▼

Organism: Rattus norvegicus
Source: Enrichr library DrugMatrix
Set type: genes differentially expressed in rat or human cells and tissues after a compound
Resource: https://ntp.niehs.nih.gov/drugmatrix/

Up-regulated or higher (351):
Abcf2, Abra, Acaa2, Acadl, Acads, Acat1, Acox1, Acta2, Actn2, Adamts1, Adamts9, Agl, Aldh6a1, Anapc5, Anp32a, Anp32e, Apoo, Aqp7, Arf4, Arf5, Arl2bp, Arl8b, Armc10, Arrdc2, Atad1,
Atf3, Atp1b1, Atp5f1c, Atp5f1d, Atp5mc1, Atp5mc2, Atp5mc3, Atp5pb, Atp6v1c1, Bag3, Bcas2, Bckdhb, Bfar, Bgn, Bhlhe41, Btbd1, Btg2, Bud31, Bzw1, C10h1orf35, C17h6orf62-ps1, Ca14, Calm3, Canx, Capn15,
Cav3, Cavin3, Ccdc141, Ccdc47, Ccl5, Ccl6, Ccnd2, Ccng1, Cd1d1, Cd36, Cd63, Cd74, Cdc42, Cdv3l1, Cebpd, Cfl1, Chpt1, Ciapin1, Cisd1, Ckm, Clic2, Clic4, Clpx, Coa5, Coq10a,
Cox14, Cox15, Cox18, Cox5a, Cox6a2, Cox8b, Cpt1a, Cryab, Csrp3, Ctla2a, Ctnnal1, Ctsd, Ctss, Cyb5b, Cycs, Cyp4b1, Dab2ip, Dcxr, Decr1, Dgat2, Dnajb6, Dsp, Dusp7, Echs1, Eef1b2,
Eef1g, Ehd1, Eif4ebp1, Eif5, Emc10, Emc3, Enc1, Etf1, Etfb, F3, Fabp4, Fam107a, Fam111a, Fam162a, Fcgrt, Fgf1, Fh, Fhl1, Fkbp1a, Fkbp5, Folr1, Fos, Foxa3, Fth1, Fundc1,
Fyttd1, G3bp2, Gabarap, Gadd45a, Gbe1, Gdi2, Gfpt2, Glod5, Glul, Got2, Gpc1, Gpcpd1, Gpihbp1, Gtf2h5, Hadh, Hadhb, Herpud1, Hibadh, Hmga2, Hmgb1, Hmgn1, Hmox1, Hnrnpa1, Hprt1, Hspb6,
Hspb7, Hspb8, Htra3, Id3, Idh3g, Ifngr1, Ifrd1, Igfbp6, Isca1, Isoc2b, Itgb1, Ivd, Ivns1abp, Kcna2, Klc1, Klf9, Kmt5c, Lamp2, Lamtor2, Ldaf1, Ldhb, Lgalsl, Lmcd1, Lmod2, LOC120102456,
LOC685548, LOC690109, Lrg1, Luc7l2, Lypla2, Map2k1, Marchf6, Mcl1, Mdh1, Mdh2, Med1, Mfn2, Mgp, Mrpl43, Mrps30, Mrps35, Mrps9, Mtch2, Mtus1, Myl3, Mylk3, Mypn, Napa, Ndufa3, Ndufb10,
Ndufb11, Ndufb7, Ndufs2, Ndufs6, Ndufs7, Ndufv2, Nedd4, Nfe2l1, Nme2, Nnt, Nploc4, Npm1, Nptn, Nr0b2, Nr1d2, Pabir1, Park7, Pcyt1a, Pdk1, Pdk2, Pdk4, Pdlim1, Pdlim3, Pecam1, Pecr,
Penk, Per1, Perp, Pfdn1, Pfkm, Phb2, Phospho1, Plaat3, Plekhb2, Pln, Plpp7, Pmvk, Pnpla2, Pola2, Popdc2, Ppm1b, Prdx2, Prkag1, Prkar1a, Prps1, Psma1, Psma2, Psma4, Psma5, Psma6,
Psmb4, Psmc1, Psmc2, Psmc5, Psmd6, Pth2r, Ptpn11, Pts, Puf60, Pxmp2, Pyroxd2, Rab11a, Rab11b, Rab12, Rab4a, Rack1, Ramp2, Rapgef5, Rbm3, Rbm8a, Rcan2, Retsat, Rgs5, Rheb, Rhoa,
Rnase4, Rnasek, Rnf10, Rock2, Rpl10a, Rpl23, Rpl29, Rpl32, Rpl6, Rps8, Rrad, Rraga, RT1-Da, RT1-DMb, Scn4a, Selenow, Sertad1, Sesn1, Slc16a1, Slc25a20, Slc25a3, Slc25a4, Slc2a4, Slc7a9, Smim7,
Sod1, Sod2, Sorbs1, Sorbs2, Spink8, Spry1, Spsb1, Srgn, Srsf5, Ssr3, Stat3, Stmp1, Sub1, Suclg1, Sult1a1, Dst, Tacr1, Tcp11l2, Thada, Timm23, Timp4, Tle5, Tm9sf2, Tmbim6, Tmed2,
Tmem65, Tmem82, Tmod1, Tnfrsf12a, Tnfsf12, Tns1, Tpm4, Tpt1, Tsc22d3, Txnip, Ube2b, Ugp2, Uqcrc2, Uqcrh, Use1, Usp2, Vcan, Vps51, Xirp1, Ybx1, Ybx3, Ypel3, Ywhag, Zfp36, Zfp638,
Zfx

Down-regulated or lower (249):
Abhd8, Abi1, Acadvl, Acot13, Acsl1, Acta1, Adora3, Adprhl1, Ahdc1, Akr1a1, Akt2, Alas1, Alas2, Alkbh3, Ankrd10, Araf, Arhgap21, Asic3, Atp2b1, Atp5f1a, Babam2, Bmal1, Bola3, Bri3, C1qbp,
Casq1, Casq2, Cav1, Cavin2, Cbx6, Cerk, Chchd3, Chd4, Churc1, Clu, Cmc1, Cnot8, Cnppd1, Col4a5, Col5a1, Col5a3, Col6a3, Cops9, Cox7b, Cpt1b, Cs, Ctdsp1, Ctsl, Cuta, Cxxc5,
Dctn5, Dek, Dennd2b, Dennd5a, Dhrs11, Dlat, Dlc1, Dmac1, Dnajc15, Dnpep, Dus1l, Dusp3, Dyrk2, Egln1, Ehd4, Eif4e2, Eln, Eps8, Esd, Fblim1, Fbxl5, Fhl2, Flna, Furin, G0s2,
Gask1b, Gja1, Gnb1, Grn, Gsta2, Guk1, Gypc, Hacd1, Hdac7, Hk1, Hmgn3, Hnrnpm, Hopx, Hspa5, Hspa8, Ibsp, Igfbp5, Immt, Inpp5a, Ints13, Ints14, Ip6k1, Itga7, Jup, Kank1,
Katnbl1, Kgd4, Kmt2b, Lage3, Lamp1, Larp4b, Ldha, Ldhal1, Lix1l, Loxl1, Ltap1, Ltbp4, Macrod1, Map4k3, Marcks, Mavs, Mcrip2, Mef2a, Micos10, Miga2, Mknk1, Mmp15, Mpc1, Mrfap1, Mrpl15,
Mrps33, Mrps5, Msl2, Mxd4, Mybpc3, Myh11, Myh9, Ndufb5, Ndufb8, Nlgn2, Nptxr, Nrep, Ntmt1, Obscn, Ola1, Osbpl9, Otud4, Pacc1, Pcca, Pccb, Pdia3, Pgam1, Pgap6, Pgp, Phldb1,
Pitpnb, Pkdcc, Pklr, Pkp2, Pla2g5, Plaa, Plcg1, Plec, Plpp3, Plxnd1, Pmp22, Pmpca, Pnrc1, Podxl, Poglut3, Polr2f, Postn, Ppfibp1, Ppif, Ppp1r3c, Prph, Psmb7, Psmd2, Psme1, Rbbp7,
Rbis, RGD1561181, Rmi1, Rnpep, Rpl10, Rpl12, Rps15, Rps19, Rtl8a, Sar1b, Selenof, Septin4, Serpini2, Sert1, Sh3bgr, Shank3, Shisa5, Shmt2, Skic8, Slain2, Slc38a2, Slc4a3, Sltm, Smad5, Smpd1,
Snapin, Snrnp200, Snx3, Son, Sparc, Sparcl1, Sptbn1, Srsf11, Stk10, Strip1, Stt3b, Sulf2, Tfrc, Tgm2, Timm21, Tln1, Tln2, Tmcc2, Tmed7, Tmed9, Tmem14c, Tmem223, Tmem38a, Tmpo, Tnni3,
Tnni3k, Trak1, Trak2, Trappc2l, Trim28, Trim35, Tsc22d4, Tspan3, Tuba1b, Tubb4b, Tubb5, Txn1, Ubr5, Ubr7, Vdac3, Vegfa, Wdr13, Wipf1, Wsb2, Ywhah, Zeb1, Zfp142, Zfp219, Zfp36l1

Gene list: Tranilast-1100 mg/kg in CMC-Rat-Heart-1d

▲
▼

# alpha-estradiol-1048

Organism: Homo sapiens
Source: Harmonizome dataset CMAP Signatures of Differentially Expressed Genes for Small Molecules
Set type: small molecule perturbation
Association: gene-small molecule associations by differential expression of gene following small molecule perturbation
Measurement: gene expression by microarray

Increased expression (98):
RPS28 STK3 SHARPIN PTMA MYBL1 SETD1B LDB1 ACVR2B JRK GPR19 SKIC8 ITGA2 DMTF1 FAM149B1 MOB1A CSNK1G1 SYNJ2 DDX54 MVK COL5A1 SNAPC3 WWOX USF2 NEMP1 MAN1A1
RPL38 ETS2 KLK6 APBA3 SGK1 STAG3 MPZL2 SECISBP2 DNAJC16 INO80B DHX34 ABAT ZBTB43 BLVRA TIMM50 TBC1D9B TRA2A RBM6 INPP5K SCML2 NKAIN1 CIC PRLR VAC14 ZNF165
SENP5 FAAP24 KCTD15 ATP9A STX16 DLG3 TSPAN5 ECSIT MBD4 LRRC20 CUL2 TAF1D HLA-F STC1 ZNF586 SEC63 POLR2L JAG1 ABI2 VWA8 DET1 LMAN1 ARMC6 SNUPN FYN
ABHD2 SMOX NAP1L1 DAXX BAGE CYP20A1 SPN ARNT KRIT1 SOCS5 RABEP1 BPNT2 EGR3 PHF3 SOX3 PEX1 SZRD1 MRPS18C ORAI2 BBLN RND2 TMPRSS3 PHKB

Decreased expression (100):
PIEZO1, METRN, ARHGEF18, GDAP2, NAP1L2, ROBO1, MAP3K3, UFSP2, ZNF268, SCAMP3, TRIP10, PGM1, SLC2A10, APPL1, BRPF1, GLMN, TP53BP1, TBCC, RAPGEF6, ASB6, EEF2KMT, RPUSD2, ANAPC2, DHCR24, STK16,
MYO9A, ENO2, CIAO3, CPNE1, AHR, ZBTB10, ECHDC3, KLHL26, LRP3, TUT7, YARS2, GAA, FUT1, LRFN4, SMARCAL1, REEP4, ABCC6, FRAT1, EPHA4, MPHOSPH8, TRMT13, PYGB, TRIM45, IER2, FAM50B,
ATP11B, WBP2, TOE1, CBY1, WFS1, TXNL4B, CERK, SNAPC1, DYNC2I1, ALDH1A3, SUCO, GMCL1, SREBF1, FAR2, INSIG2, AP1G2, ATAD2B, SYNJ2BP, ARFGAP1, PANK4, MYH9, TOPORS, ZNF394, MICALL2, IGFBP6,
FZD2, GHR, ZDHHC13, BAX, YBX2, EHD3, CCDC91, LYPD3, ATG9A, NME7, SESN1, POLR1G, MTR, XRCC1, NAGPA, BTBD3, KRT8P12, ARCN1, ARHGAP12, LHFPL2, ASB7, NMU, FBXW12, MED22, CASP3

▲
▼

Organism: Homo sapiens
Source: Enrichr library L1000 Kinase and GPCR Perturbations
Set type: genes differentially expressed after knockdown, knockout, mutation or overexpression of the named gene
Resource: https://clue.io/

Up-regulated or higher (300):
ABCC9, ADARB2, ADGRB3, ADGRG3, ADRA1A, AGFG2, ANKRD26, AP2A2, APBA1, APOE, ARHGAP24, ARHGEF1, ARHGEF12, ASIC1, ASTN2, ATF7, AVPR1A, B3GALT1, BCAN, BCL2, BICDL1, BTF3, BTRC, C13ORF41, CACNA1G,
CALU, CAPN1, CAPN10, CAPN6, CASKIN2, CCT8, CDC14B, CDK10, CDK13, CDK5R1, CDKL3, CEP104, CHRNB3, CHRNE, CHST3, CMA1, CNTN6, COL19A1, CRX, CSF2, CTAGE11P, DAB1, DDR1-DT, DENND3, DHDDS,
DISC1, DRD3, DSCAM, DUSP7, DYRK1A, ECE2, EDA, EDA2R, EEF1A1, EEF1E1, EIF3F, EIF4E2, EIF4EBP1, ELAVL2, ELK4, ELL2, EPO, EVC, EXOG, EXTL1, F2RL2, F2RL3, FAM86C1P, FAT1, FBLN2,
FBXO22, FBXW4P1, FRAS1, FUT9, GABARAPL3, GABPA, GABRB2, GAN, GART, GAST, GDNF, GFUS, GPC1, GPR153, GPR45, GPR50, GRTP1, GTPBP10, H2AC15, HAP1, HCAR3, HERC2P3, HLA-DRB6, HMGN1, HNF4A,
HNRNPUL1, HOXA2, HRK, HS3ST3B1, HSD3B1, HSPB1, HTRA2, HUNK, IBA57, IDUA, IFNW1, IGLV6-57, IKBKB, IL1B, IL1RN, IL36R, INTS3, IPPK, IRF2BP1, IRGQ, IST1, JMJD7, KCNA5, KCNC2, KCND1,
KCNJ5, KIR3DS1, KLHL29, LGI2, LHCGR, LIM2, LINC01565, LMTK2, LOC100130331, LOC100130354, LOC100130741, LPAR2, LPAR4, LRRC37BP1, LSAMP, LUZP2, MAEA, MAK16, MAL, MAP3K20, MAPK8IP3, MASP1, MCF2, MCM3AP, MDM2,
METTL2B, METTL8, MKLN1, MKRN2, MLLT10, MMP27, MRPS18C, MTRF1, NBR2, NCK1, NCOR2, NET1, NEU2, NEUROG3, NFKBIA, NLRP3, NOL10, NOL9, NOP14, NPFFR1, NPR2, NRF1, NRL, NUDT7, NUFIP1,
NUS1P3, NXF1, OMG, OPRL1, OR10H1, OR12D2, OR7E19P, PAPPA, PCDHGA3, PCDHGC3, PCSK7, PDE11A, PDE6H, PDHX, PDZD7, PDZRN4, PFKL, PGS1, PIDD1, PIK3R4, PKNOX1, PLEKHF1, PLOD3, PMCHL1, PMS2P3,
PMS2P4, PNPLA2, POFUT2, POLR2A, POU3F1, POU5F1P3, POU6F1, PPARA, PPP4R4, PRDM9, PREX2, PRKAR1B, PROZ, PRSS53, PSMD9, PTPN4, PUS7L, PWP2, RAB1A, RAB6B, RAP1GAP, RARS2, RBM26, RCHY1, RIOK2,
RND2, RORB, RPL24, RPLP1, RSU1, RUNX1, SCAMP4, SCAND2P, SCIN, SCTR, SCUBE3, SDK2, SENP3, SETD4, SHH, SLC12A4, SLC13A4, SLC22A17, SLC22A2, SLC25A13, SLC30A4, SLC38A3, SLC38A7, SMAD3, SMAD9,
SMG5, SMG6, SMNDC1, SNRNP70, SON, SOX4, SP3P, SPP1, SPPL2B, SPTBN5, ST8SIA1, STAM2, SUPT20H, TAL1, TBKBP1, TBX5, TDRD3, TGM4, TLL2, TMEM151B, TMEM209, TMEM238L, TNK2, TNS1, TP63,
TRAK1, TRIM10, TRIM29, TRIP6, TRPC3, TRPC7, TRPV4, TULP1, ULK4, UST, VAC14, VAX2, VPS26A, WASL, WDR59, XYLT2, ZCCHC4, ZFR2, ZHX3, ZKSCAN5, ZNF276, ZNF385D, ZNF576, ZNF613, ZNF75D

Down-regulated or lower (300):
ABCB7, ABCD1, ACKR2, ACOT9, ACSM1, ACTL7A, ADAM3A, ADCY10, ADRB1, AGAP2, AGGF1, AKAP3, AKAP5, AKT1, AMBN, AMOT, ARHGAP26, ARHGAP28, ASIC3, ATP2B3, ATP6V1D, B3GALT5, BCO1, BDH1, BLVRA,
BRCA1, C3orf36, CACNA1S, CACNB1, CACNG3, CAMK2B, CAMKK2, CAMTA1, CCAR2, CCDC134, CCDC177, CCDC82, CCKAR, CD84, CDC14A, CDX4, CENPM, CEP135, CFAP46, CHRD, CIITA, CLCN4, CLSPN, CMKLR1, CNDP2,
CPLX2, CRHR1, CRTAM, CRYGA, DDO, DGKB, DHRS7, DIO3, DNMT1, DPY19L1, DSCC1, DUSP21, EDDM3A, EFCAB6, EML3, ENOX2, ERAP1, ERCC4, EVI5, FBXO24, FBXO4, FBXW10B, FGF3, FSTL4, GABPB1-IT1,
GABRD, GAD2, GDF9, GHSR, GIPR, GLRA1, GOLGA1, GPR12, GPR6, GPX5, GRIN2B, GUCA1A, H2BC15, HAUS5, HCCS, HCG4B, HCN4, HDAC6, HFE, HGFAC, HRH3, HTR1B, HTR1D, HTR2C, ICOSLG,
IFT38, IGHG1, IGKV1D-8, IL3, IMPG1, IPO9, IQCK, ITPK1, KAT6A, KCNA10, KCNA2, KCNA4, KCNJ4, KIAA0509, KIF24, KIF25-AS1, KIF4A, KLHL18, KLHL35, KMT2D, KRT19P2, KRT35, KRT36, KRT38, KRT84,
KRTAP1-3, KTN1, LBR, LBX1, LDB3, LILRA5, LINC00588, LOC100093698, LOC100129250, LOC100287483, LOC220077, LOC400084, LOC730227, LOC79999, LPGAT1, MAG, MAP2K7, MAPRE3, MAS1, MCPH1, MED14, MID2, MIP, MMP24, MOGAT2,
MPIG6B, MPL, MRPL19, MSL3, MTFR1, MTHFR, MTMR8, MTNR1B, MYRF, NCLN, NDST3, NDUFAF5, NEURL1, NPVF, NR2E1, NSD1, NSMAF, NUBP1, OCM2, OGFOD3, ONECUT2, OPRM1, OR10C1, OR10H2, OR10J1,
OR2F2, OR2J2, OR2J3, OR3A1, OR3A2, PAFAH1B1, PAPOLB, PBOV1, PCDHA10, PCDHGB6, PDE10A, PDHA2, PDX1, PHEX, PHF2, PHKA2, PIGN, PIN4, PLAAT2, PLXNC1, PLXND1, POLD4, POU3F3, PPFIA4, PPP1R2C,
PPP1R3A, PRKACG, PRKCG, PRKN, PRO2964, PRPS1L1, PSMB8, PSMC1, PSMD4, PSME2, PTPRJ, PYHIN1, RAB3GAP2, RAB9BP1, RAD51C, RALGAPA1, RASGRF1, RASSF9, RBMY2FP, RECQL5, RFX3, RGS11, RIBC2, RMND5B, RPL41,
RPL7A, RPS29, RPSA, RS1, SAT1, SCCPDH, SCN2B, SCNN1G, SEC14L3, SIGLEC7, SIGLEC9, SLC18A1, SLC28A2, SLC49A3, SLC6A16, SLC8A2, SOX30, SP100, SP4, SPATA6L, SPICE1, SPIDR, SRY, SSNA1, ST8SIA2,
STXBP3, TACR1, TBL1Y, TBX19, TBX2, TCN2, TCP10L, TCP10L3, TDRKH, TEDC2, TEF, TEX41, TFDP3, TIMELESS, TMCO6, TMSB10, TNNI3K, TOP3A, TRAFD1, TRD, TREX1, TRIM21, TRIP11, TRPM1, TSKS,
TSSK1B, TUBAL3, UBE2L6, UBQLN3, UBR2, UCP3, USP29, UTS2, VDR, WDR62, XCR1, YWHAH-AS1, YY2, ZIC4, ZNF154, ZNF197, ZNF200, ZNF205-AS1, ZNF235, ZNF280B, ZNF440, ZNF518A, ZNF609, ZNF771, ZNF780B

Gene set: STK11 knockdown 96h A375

▲

Required action: Check every line in the entries for the word "https". State how many have it, with no other text.

Task result: 2